Recorded data:
- Phosphate + CO2 + Phosphoenolpyruvate -> PPi + Oxaloacetate in the cytoplasma. Pyrophosphate:oxaloacetate carboxy-lyase (transphosphorylating) (EC 4.1.1.38), encoded by Propionibacterium_acnes_6609.CDS.2499.
- Phosphate + Phosphoenolpyruvate + H+ -> PPi + Pyruvate in the cytoplasma. Pyrophosphate:oxaloacetate carboxy-lyase multifunctionality in absence of CO2, encoded by Propionibacterium_acnes_6609.CDS.2499.
- Phosphoenolpyruvate [cytoplasma] + TRHL [extracellular] <-> Pyruvate [cytoplasma] + Trehalose 6-phosphate [cytoplasma]. trehalose transport via PEP:Pyr PTS, encoded by (Propionibacterium_acnes_6609.CDS.371 or Propionibacterium_acnes_6609.CDS.152) and Propionibacterium_acnes_6609.CDS.370 and (Propionibacterium_acnes_6609.CDS.1192 or Propionibacterium_acnes_6609.CDS.734).
- H2O + NAD + L-Alanine <-> NADH + NH3 + Pyruvate + H+ in the cytoplasma. L-Alanine:NAD+ oxidoreductase (deaminating) (EC 1.4.1.1), encoded by Propionibacterium_acnes_6609.CDS.2434 or Propionibacterium_acnes_6609.CDS.2424.
- Pyruvate + L-Aspartate4-semialdehyde -> 2 H2O + H+ + Dihydrodipicolinate in the cytoplasma. L-Aspartate-4-semialdehyde hydro-lyase (adding pyruvate and (EC 4.2.1.52), encoded by Propionibacterium_acnes_6609.CDS.691.
- NADP + tetrahydrodipicolinate <-> NADPH + H+ + Dihydrodipicolinate in the cytoplasma. 2,3,4,5-Tetrahydrodipicolinate:NADP+ oxidoreductase (EC 1.3.1.26), encoded by Propionibacterium_acnes_6609.CDS.1588.
- Phosphoenolpyruvate [cytoplasma] + Sucrose [extracellular] <-> Pyruvate [cytoplasma] + 6-Phosphosucrose [cytoplasma]. sucrose transport via PEP:Pyr PTS, encoded by (Propionibacterium_acnes_6609.CDS.371 or Propionibacterium_acnes_6609.CDS.152) and Propionibacterium_acnes_6609.CDS.370 and (Propionibacterium_acnes_6609.CDS.1192 or Propionibacterium_acnes_6609.CDS.734).
- Pyruvate [extracellular] + H+ [extracellular] <-> Pyruvate [cytoplasma] + H+ [cytoplasma]. Pyruvate transport via proton symport, encoded by Transporters_added_without_gene_assignment.
- Phosphoenolpyruvate [cytoplasma] + N-Acetyl-D-chondrosamine [extracellular] <-> Pyruvate [cytoplasma] + N-Acetyl-D-galactosamine 6-phosphate [cytoplasma]. N-acetyl-D-mannosamine transport via PTS, encoded by (Propionibacterium_acnes_6609.CDS.371 or Propionibacterium_acnes_6609.CDS.152) and Propionibacterium_acnes_6609.CDS.370 and (Propionibacterium_acnes_6609.CDS.739 or Propionibacterium_acnes_6609.CDS.730 or Propionibacterium_acnes_6609.CDS.2389 or (Propionibacterium_acnes_6609.CDS.314 and Propionibacterium_acnes_6609.CDS.313)).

What the task asks: Please find all lines of the entries that hold the string "Dihydrodipicolinate" and copy them.

Answer to the exercise:
- Pyruvate + L-Aspartate4-semialdehyde -> 2 H2O + H+ + Dihydrodipicolinate in the cytoplasma. L-Aspartate-4-semialdehyde hydro-lyase (adding pyruvate and (EC 4.2.1.52), encoded by Propionibacterium_acnes_6609.CDS.691.
- NADP + tetrahydrodipicolinate <-> NADPH + H+ + Dihydrodipicolinate in the cytoplasma. 2,3,4,5-Tetrahydrodipicolinate:NADP+ oxidoreductase (EC 1.3.1.26), encoded by Propionibacterium_acnes_6609.CDS.1588.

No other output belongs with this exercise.